• _Task goal_: Take from the listing each line that has the string "deoxy".

• _Data extract_:
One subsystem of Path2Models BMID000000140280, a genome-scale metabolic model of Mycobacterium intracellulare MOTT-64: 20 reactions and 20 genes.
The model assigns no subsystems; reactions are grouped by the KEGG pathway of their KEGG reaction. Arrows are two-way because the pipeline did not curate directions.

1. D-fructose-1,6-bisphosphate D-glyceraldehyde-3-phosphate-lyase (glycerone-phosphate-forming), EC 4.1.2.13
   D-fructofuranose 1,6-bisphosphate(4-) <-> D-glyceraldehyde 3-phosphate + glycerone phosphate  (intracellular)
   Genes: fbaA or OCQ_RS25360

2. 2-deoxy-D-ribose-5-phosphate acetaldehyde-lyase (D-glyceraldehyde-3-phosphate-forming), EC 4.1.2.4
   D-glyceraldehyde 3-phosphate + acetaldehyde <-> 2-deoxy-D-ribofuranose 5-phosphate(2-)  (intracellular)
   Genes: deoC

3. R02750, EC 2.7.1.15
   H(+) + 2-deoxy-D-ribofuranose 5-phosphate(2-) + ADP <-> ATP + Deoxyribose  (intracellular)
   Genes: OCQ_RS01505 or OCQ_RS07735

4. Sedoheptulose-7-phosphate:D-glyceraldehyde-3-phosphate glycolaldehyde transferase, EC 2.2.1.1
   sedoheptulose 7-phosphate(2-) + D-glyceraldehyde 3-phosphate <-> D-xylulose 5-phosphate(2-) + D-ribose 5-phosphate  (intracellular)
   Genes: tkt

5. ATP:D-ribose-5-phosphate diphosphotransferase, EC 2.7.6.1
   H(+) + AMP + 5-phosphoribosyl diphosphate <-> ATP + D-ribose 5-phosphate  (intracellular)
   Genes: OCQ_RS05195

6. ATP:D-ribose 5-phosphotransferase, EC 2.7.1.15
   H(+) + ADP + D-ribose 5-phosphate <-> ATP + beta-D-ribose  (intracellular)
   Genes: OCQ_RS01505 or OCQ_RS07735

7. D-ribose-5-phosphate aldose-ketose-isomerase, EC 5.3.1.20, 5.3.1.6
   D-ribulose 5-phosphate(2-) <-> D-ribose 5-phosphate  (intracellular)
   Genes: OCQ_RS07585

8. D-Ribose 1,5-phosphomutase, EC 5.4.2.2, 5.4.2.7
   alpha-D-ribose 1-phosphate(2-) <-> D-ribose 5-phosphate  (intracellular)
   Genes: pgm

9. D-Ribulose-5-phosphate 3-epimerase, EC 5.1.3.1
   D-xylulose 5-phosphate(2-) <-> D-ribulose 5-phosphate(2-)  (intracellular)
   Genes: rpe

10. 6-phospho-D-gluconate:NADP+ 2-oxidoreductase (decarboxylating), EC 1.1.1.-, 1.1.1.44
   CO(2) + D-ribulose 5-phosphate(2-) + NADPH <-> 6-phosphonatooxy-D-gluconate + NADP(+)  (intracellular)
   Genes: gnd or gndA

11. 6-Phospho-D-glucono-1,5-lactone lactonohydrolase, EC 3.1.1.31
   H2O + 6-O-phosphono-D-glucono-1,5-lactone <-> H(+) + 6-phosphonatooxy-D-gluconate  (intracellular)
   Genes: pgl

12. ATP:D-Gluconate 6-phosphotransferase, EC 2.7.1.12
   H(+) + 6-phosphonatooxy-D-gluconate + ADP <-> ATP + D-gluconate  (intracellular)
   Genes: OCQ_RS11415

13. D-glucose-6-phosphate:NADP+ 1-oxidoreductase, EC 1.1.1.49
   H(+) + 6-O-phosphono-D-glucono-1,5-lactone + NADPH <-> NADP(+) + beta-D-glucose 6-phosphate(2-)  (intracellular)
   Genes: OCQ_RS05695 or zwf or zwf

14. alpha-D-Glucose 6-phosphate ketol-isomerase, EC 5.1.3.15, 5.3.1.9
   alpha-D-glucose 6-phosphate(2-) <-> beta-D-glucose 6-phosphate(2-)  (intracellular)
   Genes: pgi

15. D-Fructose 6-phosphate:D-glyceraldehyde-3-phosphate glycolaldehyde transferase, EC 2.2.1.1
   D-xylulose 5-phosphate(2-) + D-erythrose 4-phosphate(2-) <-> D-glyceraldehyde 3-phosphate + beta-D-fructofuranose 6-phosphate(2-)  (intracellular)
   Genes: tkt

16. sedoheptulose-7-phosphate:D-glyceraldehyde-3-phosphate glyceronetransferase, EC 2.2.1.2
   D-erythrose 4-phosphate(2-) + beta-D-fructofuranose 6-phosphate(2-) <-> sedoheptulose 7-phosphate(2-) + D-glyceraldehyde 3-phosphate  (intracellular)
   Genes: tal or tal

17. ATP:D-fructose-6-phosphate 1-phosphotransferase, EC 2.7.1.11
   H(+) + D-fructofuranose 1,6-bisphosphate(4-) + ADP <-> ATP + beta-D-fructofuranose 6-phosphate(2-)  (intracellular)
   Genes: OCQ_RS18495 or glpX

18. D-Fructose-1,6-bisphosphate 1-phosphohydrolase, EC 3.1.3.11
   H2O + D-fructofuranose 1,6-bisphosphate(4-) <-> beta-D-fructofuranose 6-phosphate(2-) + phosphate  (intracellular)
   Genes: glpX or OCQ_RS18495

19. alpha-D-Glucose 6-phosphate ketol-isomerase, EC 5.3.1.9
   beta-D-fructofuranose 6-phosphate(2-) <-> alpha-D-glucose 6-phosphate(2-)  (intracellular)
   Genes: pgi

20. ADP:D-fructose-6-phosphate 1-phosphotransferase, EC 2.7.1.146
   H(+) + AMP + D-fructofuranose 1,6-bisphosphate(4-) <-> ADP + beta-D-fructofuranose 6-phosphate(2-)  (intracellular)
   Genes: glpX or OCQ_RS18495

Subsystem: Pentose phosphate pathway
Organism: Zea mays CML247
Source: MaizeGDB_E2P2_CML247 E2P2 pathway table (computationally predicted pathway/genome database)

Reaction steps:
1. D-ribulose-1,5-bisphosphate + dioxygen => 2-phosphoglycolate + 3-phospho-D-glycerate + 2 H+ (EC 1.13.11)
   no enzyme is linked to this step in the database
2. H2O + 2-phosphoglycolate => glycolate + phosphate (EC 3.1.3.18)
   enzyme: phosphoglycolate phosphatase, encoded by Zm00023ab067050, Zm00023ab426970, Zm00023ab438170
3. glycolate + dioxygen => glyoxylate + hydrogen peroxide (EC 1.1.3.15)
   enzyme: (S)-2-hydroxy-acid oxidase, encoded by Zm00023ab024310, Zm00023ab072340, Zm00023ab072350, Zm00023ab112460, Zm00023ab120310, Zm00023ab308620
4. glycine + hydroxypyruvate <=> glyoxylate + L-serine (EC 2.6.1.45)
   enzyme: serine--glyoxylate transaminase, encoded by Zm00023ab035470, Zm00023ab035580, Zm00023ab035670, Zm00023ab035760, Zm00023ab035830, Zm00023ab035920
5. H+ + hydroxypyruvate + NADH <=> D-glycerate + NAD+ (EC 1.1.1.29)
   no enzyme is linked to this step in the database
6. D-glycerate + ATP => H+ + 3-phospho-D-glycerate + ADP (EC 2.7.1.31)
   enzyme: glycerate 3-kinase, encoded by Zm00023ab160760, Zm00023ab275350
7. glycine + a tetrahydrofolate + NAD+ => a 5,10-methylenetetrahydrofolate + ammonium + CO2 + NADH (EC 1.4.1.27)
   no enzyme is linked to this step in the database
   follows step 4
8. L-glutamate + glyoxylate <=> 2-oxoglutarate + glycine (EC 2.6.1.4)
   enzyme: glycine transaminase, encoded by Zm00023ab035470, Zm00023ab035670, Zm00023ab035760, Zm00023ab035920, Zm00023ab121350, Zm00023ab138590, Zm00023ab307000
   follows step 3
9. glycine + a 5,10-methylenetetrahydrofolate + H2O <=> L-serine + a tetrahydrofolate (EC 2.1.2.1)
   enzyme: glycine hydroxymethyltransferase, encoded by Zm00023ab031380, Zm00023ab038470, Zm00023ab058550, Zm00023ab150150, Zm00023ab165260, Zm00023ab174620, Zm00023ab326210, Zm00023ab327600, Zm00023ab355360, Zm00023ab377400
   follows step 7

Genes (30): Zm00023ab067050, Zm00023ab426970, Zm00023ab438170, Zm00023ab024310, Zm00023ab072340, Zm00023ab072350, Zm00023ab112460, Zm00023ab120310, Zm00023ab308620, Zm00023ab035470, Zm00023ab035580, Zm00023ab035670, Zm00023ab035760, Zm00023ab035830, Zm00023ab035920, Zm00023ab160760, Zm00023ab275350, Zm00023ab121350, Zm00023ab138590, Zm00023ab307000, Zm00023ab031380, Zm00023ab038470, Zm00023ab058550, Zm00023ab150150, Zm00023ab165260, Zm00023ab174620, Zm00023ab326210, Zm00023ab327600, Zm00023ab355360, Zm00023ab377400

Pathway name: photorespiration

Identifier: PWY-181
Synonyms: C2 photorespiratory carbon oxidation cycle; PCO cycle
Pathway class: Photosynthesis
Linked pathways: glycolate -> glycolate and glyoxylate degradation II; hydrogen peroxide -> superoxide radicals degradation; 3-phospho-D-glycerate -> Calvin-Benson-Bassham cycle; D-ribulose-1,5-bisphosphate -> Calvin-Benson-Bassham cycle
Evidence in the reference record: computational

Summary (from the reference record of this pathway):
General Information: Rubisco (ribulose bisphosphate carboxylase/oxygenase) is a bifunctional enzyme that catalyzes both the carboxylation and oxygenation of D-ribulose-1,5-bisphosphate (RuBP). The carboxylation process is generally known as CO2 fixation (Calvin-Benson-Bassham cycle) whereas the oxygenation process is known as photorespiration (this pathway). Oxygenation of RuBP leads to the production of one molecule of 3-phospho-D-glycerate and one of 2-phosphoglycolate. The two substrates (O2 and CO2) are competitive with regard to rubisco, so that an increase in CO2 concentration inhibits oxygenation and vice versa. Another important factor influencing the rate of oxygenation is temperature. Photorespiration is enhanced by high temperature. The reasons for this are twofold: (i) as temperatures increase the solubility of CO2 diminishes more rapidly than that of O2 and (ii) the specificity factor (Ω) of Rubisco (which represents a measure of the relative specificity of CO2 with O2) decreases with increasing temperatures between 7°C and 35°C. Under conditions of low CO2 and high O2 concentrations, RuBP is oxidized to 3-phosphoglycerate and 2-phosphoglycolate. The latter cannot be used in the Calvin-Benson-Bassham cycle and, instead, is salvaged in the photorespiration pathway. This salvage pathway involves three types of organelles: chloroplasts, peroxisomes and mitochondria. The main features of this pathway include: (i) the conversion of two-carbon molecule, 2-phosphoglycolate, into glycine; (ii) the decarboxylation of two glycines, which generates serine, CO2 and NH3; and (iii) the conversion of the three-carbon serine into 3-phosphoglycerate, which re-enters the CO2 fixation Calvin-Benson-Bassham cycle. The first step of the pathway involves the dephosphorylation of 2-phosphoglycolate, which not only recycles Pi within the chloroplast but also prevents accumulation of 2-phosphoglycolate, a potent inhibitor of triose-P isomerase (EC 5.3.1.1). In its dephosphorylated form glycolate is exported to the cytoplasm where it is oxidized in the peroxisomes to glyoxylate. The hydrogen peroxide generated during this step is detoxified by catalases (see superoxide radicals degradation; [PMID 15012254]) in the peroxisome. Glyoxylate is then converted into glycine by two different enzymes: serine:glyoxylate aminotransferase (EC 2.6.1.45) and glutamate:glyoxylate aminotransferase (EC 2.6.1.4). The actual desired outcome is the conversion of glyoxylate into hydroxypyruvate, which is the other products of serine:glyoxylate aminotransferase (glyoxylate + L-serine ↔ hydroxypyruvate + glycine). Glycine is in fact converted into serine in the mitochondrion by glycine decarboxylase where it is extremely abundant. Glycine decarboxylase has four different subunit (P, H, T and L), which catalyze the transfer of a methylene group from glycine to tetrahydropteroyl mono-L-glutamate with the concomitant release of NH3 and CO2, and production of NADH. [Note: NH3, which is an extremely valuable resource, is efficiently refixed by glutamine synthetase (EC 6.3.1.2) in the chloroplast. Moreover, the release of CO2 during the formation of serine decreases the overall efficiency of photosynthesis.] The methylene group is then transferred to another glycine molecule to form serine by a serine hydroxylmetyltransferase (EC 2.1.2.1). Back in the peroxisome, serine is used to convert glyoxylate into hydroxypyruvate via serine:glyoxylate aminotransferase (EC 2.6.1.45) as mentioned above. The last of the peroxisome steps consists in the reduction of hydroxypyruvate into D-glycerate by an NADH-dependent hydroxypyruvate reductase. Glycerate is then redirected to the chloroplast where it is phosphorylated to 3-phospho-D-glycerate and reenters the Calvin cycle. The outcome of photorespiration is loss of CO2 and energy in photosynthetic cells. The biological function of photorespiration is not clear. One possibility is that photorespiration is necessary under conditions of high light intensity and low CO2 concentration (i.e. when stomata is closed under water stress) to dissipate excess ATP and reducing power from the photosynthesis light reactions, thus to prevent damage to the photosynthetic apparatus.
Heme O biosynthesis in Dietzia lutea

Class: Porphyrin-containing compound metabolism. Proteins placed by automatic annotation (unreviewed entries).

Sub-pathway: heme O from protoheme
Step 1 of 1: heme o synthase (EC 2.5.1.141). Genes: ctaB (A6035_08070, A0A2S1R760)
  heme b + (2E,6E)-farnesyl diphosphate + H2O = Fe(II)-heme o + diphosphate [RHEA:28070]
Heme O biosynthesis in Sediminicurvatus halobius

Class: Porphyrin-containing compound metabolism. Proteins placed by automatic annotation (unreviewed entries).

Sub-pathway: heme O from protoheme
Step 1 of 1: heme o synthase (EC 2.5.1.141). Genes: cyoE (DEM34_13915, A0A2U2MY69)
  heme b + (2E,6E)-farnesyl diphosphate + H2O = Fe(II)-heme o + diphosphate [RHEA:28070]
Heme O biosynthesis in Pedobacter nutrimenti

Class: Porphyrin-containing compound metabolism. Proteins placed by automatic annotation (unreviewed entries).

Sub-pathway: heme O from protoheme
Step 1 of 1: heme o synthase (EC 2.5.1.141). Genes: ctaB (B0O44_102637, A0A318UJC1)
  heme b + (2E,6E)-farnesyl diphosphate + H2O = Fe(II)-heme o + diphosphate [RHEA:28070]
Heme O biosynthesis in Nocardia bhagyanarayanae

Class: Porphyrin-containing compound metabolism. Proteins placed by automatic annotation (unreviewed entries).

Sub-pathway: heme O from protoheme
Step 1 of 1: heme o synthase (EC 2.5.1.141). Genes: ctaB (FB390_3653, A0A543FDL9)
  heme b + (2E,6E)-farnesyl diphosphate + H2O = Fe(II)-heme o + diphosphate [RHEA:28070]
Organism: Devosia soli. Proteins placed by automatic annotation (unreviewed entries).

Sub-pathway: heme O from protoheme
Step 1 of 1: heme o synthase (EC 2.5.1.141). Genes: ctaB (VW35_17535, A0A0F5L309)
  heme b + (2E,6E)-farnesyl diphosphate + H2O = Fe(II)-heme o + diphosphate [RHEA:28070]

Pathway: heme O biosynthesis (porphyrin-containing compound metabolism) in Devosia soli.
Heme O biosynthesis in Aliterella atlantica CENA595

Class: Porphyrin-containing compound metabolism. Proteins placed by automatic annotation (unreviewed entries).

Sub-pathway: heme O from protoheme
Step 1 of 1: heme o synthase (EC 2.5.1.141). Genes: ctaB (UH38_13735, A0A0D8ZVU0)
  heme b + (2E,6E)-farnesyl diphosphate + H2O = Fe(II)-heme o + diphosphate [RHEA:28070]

• _Output_:
2. 2-deoxy-D-ribose-5-phosphate acetaldehyde-lyase (D-glyceraldehyde-3-phosphate-forming), EC 4.1.2.4
   D-glyceraldehyde 3-phosphate + acetaldehyde <-> 2-deoxy-D-ribofuranose 5-phosphate(2-)  (intracellular)
   H(+) + 2-deoxy-D-ribofuranose 5-phosphate(2-) + ADP <-> ATP + Deoxyribose  (intracellular)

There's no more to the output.